Would they pass on the savings and decrease the price of tickets? Add more seats? Pocket the savings?
There are reports of people on GLP1s drinking less, online shopping less, and gambling less. The top 20% most engaged gamblers using an online casino operated by the Canadian government made up 92% of revenue and 90% of losses (source).
As we learn more about obesity, we’re learning that it is a neuro-hormonal disease. Your brain plays an incredibly influential role in managing and balancing energy intake and consumption. While the precise effect is unknown, these medications are acting on the reward system of someone’s brain and are currently being studied as a form of anti-addiction treatment to see if they may lead to a decrease in people exhibiting dopamine rich addictive behaviors (e.g., gambling, stock trading, online shopping).
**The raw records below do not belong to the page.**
PK23268.1, PK25928.1, PK16250.1_2, PK08941.1_2, PK21242.1, PK05746.1_2, PK10150.1_4, PK17145.2, PK01325.1_4, PK21668.1, PK11871.1_2, PK24587.1, PK20389.1_3, PK29205.1, PK19869.1_5, PK01042.1_5, PK09726.1_3, PK12788.1, PK29168.1_3, PK25267.1, PK04442.1_2, PK08937.1_2, PK12195.1_2, PK21132.2_3, PK12131.6_2,
PK02837.1_3, PK27399.1_2, PK09836.1_2, PK13693.1, PK09238.1, PK10905.1_2, PK19264.2_2, PK19546.1, PK11018.1_39, PK16183.1_2, PK03054.1_2, PK27183.1_4, PK10632.1, PK02987.4_236, PK19662.2, PK14645.3, PK07255.1, PK18290.1_2, PK25494.1_3, PK04941.1_3, PK25364.1, PK06423.1_2, PK16068.1, PK17797.1_2, PK05767.1,
PK23657.1, PK08084.2_2, PK26756.1_2, PK08549.1_4, PK16617.1, PK21719.1_2, PK18296.1_2, PK10953.4, PK09666.1, PK11652.3_2, PK18640.2, PK11051.1_2, PK04161.1_2, PK24550.1_2, PK23417.1, PK14023.2, PK11366.1, PK07058.2, PK07882.1, PK04748.5_2, PK22521.2, PK10319.1_3, PK27150.1_2, PK08484.3, PK08596.1_2,
PK17246.1_2, PK21461.1, PK10984.1_2, PK23348.1_2, PK21800.1_2, PK25810.1, PK00650.4, PK10992.2_3, PK11610.1, PK15810.1_7, PK05603.1_3, PK13844.1_3, PK20893.1, PK00187.2, PK01337.1_2, PK00801.1_3, PK27314.1, PK16601.1, PK15801.1_2, PK06498.1, PK04724.1_2, PK22467.1_3, PK21484.1, PK00218.1_2, PK24802.1_2,
PK16702.4, PK18027.1_6, PK01915.3_3, PK12602.3_2, PK02834.2, PK22556.1_3, PK28564.1, PK11906.1, PK03374.5, PK04408.2, PK02898.8_2, PK06080.1_2, PK22533.1_4, PK13985.2_2, PK28336.1_2, PK11314.1, PK09695.1_2, PK02097.2, PK00102.3, PK10831.1, PK03330.1_2, PK01487.1_777, PK07407.2, PK04558.1, PK06997.1_3,
PK07224.1_2, PK20784.1, PK20969.1, PK29565.1, PK21065.1_2, PK03175.1_6, PK13684.1_2, PK09651.2, PK22988.1, PK04676.1, PK15164.1_3, PK20307.1_3, PK13560.6, PK23379.1_2, PK16780.1_3, PK03261.1_4, PK00665.1, PK29315.1, PK20802.1, PK21531.2_4, PK10165.1, PK04022.1, PK00275.3, PK15957.1_2, PK10916.2,
PK21200.1, PK09594.1, PK03449.1_2, PK24572.1_2, PK09093.4, PK16299.1_115, PK16264.1_2, PK10855.1_5, PK10407.1_2, PK18601.1, PK16895.1_2, PK16220.1, PK08069.1, PK00566.1, PK24977.1_5, PK11176.6, PK09671.1, PK20894.1, PK29585.1_3, PK25218.1_2, PK13751.1, PK08381.2, PK12113.2, PK19714.1, PK21992.1,
PK11232.1_2, PK25127.1_2, PK05246.1_2, PK21370.1, PK10377.3_3, PK06957.1, PK14283.2_5, PK06669.3_2, PK12927.1_2, PK24197.1_2, PK14998.1_2, PK00800.2, PK22430.1_4, PK08768.1, PK02464.1_2, PK13448.1_3, PK12310.1, PK13497.1_4, PK18494.1_2, PK06995.4, PK00587.1_2, PK15608.1_2, PK20371.1, PK08095.2_3, PK29557.1,
PK20664.2_2, PK26183.1, PK03144.2, PK26811.1_2, PK03242.3, PK05842.1_2, PK02487.2, PK07118.1, PK00590.1, PK20920.1, PK18288.1, PK09585.1, PK12899.1, PK17813.2, PK16299.1_4, PK16421.12_7, PK05445.1_2, PK21112.1, PK19035.1, PK04960.1, PK11555.1, PK02674.1_2, PK23641.1_2, PK05265.2, PK09405.1,
PK09855.2, PK23680.1, PK08984.1, PK10694.1, PK01661.1_3, PK26075.1, PK14283.1_3, PK16028.2, PK19022.1, PK29648.1_2, PK02172.1_3, PK14837.2, PK09185.1_3, PK01719.1, PK10288.1_2, PK17231.1, PK00600.3, PK16239.1_2, PK04829.2_2, PK16895.2, PK03739.1, PK15631.1_2, PK08130.1, PK16922.1_2, PK10465.1,
PK08656.1, PK10249.1, PK02587.2, PK13560.5, PK18751.2, PK03478.3, PK03045.2_4, PK16479.1, PK20572.1, PK24732.1_2, PK07450.3_2, PK10663.1, PK28748.1_2, PK14922.1_2, PK27838.1, PK05265.2_2, PK09558.1, PK06354.1, PK18999.2, PK18047.1, PK01855.1, PK22920.1, PK00128.2, PK01408.2, PK28477.1_2,
PK29005.1, PK26497.1_2, PK26754.1_2, PK07060.1, PK16299.1_123, PK09721.1, PK15258.1, PK20925.1_2, PK24804.1_2, PK10075.2, PK23179.1_3, PK07955.1_2, PK03860.1_2, PK24247.1, PK09855.3_2, PK06134.1_3, PK11756.1, PK07186.1, PK29567.1_6, PK12231.1, PK10227.1, PK14278.1_5, PK10255.4, PK23571.1, PK15777.1,
PK26787.1_2, PK29849.1_2, PK02452.1, PK09440.1_2, PK10657.1_2, PK18191.1, PK01158.1, PK11718.1, PK10840.5, PK25584.1_3, PK16971.1_2, PK06602.1_3, PK01028.21_3, PK24037.1, PK02987.2_46, PK02962.1, PK23896.1_3, PK17524.2, PK08015.1, PK08225.2, PK12834.1_2, PK23641.1, PK14095.2, PK02987.4_64, PK06999.2_3,
PK21691.1_2, PK17720.1, PK11240.2, PK07740.3_3, PK21649.1, PK03762.1_4, PK27487.1, PK06637.1_3, PK20304.1, PK02793.1_2, PK00983.3, PK07514.2_2, PK13996.1, PK12127.1, PK27070.1_621, PK01904.4, PK20339.1_2, PK02623.2, PK23709.1, PK11506.1, PK25198.1, PK20342.1_5, PK14684.2, PK03607.1, PK23971.1,
PK20168.1_3, PK25635.1_2, PK07098.1, PK16299.1_216, PK05784.6, PK23459.1_2, PK22761.1_2, PK15788.1_2, PK15505.2, PK00590.1_2, PK18091.1, PK04161.2_2, PK28917.1, PK18133.1, PK12048.2_2, PK16196.1, PK29310.1, PK15172.1, PK09209.1, PK04438.1, PK28072.1_2, PK02677.2_84, PK00489.1_2, PK22985.1, PK01311.2,
PK07441.1_3, PK11131.1, PK21494.1, PK22938.1, PK21773.1_2, PK16813.1, PK09848.1, PK07198.5_3, PK03168.1_5, PK28079.1, PK05342.1, PK14297.4, PK14298.1_2, PK06754.1, PK15390.1_5, PK21827.1, PK24619.1, PK24928.1_2, PK05484.1, PK29688.1_2, PK05843.1, PK12718.1, PK11652.2_4, PK22877.1_2, PK24428.2,
PK03261.2, PK01733.4_3, PK16423.1_2, PK12707.2_4, PK24965.1, PK01622.1_3, PK04161.1, PK10724.1, PK17963.1, PK05886.1_2, PK05944.1_4, PK20691.1_7, PK12467.1, PK03606.1, PK26073.1, PK28947.1, PK02040.1_5, PK11816.1_2, PK27547.1_2, PK12772.4_2, PK11070.1_2, PK06188.1_2, PK02991.1_2, PK01320.5, PK03235.1_3,
PK09774.1, PK03655.1_2, PK01730.1_2, PK10705.1, PK29288.1, PK17369.9_17, PK26996.1_3, PK26144.1_5, PK13036.2_2, PK15059.1_3, PK13205.1_3, PK01433.2, PK19457.1, PK01702.1_2, PK00823.3, PK26581.1, PK22046.1, PK22839.1_2, PK05486.1, PK05969.2, PK11030.1_4, PK04897.1_3, PK15691.4, PK19730.1, PK04941.1_2,
PK22529.2, PK23595.1_3, PK17819.1, PK28949.1, PK18810.1, PK10840.2, PK06908.1_2, PK04812.1_2, PK27010.1_2, PK08108.2_4, PK03860.1_3, PK07275.1_2, PK04201.1, PK06906.2_2, PK17369.9_12, PK10273.1, PK03114.1_3, PK07499.1, PK07494.1, PK26574.1_2, PK02506.3, PK15554.1_2, PK00956.1, PK11209.1, PK04432.1_2,
PK27141.1_4, PK05055.1, PK13319.1_2, PK16241.5, PK02529.2, PK09845.1_3, PK16380.1_4, PK13070.2_2, PK26837.1, PK13428.1, PK14807.4, PK15176.1, PK26214.1_2, PK07751.1_2, PK22601.1, PK08450.1, PK24861.2, PK27454.1_2, PK24524.1, PK11555.2, PK13941.1, PK14956.1_2, PK19588.1, PK25429.1, PK13070.2,
PK16367.2, PK16299.1_263, PK13578.1, PK07532.1_4, PK16398.1_2, PK00969.1, PK00736.3_2, PK18579.1_2, PK20704.1, PK06776.1, PK05422.3, PK06614.4_196, PK01146.3, PK29306.1, PK07514.2, PK01159.1_3, PK08932.1_2, PK26437.1, PK10736.1, PK01242.1, PK10755.1, PK13968.1, PK09004.1, PK13508.1_9, PK29662.1,
PK03928.3, PK05356.1, PK15462.4, PK29640.1, PK02847.1_2, PK21684.1_2, PK08896.1_2, PK14379.1, PK16590.1_2, PK00922.1_2, PK10404.1_2, PK15390.1_6, PK13625.1, PK19680.1_2, PK05583.1, PK14909.1, PK23531.1, PK05087.1, PK25828.1_3, PK03232.2, PK23493.1_11, PK03089.1, PK02407.1, PK02033.3, PK11357.1_4,
PK08993.3, PK18501.1_2, PK04748.4, PK15966.1, PK19467.1, PK21327.1_3, PK03351.1_2, PK14073.1, PK10857.1_5, PK13268.1_7, PK07707.1, PK06904.2_3, PK01433.2_2, PK19306.1_2, PK01520.1_3, PK11502.3, PK10617.1, PK10672.1_2, PK26996.1, PK16050.1_3, PK16035.2, PK20103.1_2, PK18562.1, PK14729.1, PK09224.1,
PK22730.1_4, PK03844.2, PK02872.2, PK07440.2_2, PK29587.1, PK20713.1, PK24605.1_4, PK29284.1, PK23860.1, PK18558.1_6, PK01301.3, PK09197.2, PK02936.2_2, PK15736.1_2, PK26688.1_2, PK16453.1_3, PK17825.2, PK04994.1_2, PK08424.1_3, PK05342.1_3, PK01228.7_2, PK12254.1_2, PK01774.3, PK02748.1_5, PK11526.2,
PK00517.3_2, PK15675.1, PK06754.2, PK10987.1_3, PK18009.1, PK15793.1, PK24312.1, PK01269.4_2, PK27070.1_173, PK14089.1_2, PK12707.2_3, PK14531.1, PK11472.2_2, PK10900.5_2, PK14633.1_6, PK06722.1, PK23293.1, PK17626.1, PK26807.1, PK16241.9, PK18965.1_3, PK15928.1_3, PK15917.1, PK06069.2_2, PK12313.1,
PK04542.1_3, PK06679.1, PK12027.2, PK23191.1_2, PK04897.1_2, PK28206.1, PK06997.1_2, PK04669.1_3, PK19527.3, PK18631.1, PK12856.1_2, PK11335.2, PK04432.1, PK05526.1_2, PK24377.1, PK05912.1_4, PK17287.1, PK10058.1_2, PK23999.1, PK10433.5_2, PK20424.1, PK07955.1, PK25713.1, PK28214.1, PK13148.1,
PK24376.1, PK12041.2, PK22139.1, PK02490.1, PK02719.3_3, PK26442.1, PK14700.2_2, PK14521.1_2, PK15840.1, PK02382.1, PK10377.3_2, PK02987.4_32, PK09160.1_3, PK03799.1, PK03049.1_2, PK05651.1, PK28426.1, PK08741.1_8, PK04054.1_3, PK22006.1, PK10525.1, PK03759.1, PK25834.1_46, PK23348.1, PK02634.1_2,
PK06021.1, PK00534.3, PK12849.3, PK13846.1, PK22621.2, PK15117.1_2, PK06770.1, PK06114.1_2, PK01413.1_5, PK20761.1, PK04440.3, PK08460.2, PK11339.1, PK08559.2, PK13954.2, PK05648.1, PK16733.1_2, PK22877.1_3, PK19887.1, PK06612.2, PK07426.1_4, PK13508.1_5, PK24877.1_3, PK22729.2, PK02987.4_55,
PK24954.1_2, PK02751.1_2, PK06930.2_3, PK22514.1, PK29535.1, PK29011.1, PK15472.1, PK15691.3, PK10086.1, PK23270.1, PK29688.1, PK25803.1_3, PK03132.1_2, PK27864.1, PK06995.2_2, PK03087.1, PK17369.3_3, PK20948.1_6, PK02768.1, PK13280.28, PK16754.1, PK24569.1, PK16922.1_3, PK09324.1_2, PK27664.1,
PK15741.1, PK08910.1_2, PK11159.1, PK02109.2, PK17369.1_72, PK19330.1, PK17369.9_13, PK14981.2, PK08739.1, PK24676.1, PK10900.5, PK01543.1_5, PK00976.1, PK08155.1_3, PK18188.1_2, PK25901.1, PK10168.1, PK02887.2, PK03279.2_3, PK07894.1_5, PK13948.2_2, PK22692.1, PK22720.1_3, PK08159.1_2, PK02293.2_4,
PK08095.2, PK00840.1, PK15162.1, PK17210.2_2, PK21570.3, PK16093.1_4, PK06546.1, PK12994.1_3, PK02534.1, PK12597.1, PK21200.2, PK14747.1_2, PK24599.2, PK08629.1_2, PK08910.1_3, PK29811.1_2, PK16138.1_2, PK18884.2, PK03634.2_2, PK20452.1, PK06180.2_2, PK05084.1_2, PK03441.1, PK24705.1, PK05101.2_3,
PK16752.1_2, PK20089.1_2, PK02152.1_2, PK13779.1, PK24902.1_2, PK00237.1, PK29448.1_2, PK13866.1, PK16720.1, PK11119.1_2, PK08645.1_2, PK03236.3, PK21733.1, PK10811.1_3, PK14528.1_4, PK26444.1_2, PK23503.1, PK05770.1, PK05310.1, PK03978.1_3, PK02838.3_2, PK05465.1, PK08335.1, PK00382.1_3, PK05326.3,
PK09335.1, PK25282.2, PK24605.1_19, PK23970.1, PK12258.2, PK29534.1, PK22782.1_3, PK00256.9_2, PK24921.1_2, PK10840.3, PK15323.2_5, PK04875.2_4, PK18092.1, PK07440.1_2, PK02850.1_2, PK29151.1_2, PK25588.1, PK27400.1, PK00128.1, PK22430.1_2, PK03666.2_2, PK16423.1_4, PK21373.1, PK15213.1_3, PK27141.1,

Source.
The examples above are just those that are top of mind. I know there are countless more (I’d love to hear your thoughts as well!).
In the end, I’m not sure what exact impact GLP1s will have on our world. I do know that our world has been so significantly shaped by the impact of our drive to consume. From our healthcare system to our food consumption to our sources of entertainment to our global supply chain, all of it has been built around a drive to consume and much of that has had a positive impact (far fewer people are starving today than 100 years ago).
But now that we have significant pockets of excess, what will happen if that trend slows or reverses? Who and what will be impacted? How might life change? How will our healthcare system, the largest industry in our country and 18% of our GDP, evolve? How will restaurants and grocery stores and food manufacturers evolve to match the changing preferences? How has the centrality of food and consumption influenced the way we socialize and spend time with one another? How does that change if the role of food evolves? How does that change if people can move more comfortably? If they can live longer and better?
We’re at the beginning of a Cambrian explosion of invention in cardiometabolic health. While these GLP1s were 20 years in the making, looking at the 80+ GLP1s in Phase 2/3 clinical trials, with both their increased efficacy and potential wide ranging utility beyond diabetes and obesity, I can confidently say…
This is only the beginning of how they will change our world.